■ ASSIGNED TASK ■
Check each line of the entries. Copy the ones that contain the string "laurate".

- - - -

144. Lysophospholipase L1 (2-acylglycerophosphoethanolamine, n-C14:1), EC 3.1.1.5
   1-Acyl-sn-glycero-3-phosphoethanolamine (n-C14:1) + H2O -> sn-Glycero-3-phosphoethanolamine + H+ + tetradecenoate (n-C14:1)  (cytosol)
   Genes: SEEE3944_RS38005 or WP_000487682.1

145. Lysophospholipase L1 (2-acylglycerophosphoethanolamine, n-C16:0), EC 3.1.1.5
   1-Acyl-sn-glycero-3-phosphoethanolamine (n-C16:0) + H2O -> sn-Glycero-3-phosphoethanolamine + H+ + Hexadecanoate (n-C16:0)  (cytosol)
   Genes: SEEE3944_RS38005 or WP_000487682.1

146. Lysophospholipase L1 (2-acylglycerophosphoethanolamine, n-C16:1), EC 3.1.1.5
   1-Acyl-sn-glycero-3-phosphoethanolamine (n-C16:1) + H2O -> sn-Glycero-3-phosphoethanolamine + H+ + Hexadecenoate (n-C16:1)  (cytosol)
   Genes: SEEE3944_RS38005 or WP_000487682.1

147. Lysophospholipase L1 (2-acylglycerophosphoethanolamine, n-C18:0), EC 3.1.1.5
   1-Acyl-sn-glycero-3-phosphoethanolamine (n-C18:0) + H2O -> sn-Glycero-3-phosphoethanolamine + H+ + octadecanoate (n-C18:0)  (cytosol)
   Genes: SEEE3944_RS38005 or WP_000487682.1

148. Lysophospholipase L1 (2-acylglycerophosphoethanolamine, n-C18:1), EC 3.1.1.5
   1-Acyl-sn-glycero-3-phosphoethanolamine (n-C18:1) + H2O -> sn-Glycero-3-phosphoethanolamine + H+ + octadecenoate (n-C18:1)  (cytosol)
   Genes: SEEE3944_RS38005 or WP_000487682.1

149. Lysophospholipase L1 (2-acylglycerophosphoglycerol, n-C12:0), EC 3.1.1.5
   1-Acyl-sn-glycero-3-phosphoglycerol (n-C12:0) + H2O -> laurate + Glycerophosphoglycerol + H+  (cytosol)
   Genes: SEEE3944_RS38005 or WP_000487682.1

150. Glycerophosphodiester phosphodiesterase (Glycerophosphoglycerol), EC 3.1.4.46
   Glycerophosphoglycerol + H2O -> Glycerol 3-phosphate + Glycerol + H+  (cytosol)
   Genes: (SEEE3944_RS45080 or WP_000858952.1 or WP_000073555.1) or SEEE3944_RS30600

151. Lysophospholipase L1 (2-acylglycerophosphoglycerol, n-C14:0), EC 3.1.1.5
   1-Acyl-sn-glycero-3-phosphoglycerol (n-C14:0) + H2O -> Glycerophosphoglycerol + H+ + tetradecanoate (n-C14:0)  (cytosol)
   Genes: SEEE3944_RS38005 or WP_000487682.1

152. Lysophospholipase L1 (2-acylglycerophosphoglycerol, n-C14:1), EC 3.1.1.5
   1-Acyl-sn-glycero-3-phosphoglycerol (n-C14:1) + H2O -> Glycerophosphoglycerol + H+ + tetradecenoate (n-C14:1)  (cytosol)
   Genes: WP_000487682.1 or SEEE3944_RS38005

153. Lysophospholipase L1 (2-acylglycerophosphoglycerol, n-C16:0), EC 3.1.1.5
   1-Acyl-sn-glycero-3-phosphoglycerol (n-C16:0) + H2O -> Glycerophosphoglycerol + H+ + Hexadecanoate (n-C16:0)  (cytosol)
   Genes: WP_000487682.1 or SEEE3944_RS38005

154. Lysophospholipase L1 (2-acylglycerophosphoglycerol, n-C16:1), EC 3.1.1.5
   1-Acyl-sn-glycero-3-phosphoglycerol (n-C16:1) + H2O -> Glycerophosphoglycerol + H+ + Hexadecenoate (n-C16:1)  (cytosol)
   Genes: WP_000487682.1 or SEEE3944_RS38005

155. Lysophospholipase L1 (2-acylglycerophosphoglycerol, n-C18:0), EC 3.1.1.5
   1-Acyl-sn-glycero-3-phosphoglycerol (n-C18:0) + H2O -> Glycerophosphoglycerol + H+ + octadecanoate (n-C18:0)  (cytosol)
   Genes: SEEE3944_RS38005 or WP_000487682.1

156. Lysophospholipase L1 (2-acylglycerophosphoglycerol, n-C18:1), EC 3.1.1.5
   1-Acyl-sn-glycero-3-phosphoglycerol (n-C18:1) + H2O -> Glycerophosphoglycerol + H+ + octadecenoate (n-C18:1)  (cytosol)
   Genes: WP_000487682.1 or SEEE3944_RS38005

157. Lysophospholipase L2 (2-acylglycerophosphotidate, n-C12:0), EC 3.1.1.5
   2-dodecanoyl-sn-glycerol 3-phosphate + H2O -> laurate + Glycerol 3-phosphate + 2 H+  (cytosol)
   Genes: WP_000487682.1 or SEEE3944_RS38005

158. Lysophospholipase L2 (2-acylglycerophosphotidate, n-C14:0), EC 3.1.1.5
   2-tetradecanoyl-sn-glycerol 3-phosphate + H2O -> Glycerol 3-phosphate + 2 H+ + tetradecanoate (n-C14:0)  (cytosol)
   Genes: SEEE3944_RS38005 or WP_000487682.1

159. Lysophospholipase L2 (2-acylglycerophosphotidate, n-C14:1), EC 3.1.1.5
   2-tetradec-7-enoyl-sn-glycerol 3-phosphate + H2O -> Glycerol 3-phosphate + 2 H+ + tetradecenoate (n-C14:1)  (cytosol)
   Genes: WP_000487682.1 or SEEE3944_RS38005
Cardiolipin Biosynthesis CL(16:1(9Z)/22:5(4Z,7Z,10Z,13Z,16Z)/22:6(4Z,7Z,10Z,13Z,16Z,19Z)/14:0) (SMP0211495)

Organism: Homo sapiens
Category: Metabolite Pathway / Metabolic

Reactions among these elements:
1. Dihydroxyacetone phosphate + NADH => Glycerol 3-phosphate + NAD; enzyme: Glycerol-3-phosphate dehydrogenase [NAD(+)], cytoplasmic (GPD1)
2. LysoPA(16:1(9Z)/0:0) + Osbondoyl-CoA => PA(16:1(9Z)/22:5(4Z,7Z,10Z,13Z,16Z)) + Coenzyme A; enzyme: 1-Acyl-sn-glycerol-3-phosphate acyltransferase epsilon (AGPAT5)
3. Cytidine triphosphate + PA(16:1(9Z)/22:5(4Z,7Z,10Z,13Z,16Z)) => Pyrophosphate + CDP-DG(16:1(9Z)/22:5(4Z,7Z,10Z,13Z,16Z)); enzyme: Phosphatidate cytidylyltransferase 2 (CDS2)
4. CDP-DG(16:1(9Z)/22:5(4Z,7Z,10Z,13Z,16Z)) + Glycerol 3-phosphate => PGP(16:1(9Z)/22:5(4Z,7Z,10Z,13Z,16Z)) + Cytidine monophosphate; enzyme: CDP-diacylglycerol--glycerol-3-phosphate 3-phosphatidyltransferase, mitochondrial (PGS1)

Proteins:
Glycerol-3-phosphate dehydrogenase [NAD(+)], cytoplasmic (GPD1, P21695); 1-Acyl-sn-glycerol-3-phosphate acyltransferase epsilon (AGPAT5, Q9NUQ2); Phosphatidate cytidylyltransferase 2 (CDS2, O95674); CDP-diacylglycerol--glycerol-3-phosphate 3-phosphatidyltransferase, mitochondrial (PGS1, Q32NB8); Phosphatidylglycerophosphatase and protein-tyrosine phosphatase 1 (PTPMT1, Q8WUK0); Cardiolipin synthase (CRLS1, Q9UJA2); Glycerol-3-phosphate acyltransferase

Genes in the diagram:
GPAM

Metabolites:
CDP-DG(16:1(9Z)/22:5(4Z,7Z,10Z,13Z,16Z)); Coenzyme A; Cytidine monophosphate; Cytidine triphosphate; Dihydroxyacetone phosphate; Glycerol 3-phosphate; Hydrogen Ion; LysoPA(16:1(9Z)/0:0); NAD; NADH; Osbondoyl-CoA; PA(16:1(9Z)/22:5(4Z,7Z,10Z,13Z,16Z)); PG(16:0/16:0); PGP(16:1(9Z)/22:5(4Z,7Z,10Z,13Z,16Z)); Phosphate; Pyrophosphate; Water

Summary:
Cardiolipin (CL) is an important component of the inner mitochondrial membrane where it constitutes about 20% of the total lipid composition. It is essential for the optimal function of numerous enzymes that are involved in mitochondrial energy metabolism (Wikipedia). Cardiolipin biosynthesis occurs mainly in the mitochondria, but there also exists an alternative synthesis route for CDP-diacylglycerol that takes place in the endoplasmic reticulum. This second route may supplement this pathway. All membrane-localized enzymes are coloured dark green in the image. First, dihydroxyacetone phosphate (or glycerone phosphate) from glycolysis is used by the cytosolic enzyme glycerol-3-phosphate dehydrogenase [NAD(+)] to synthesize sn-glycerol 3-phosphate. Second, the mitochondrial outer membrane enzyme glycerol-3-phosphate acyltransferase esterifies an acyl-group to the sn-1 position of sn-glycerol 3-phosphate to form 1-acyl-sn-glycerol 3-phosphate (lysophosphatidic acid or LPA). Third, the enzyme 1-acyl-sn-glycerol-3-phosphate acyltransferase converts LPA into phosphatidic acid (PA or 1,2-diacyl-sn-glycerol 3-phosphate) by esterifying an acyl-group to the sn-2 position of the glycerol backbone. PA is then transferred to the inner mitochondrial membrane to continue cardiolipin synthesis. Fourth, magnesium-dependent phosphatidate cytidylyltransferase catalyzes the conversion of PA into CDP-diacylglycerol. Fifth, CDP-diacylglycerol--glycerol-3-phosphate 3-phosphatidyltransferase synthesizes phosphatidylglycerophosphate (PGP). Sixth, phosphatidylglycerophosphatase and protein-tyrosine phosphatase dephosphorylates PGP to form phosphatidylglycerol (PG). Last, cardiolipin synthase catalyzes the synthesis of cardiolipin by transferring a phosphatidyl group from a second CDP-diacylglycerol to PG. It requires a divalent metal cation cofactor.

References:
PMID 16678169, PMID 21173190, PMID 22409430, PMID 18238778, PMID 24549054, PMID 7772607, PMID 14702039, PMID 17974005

- - - -

■ SOLUTION BELOW ■
   1-Acyl-sn-glycero-3-phosphoglycerol (n-C12:0) + H2O -> laurate + Glycerophosphoglycerol + H+  (cytosol)
   2-dodecanoyl-sn-glycerol 3-phosphate + H2O -> laurate + Glycerol 3-phosphate + 2 H+  (cytosol)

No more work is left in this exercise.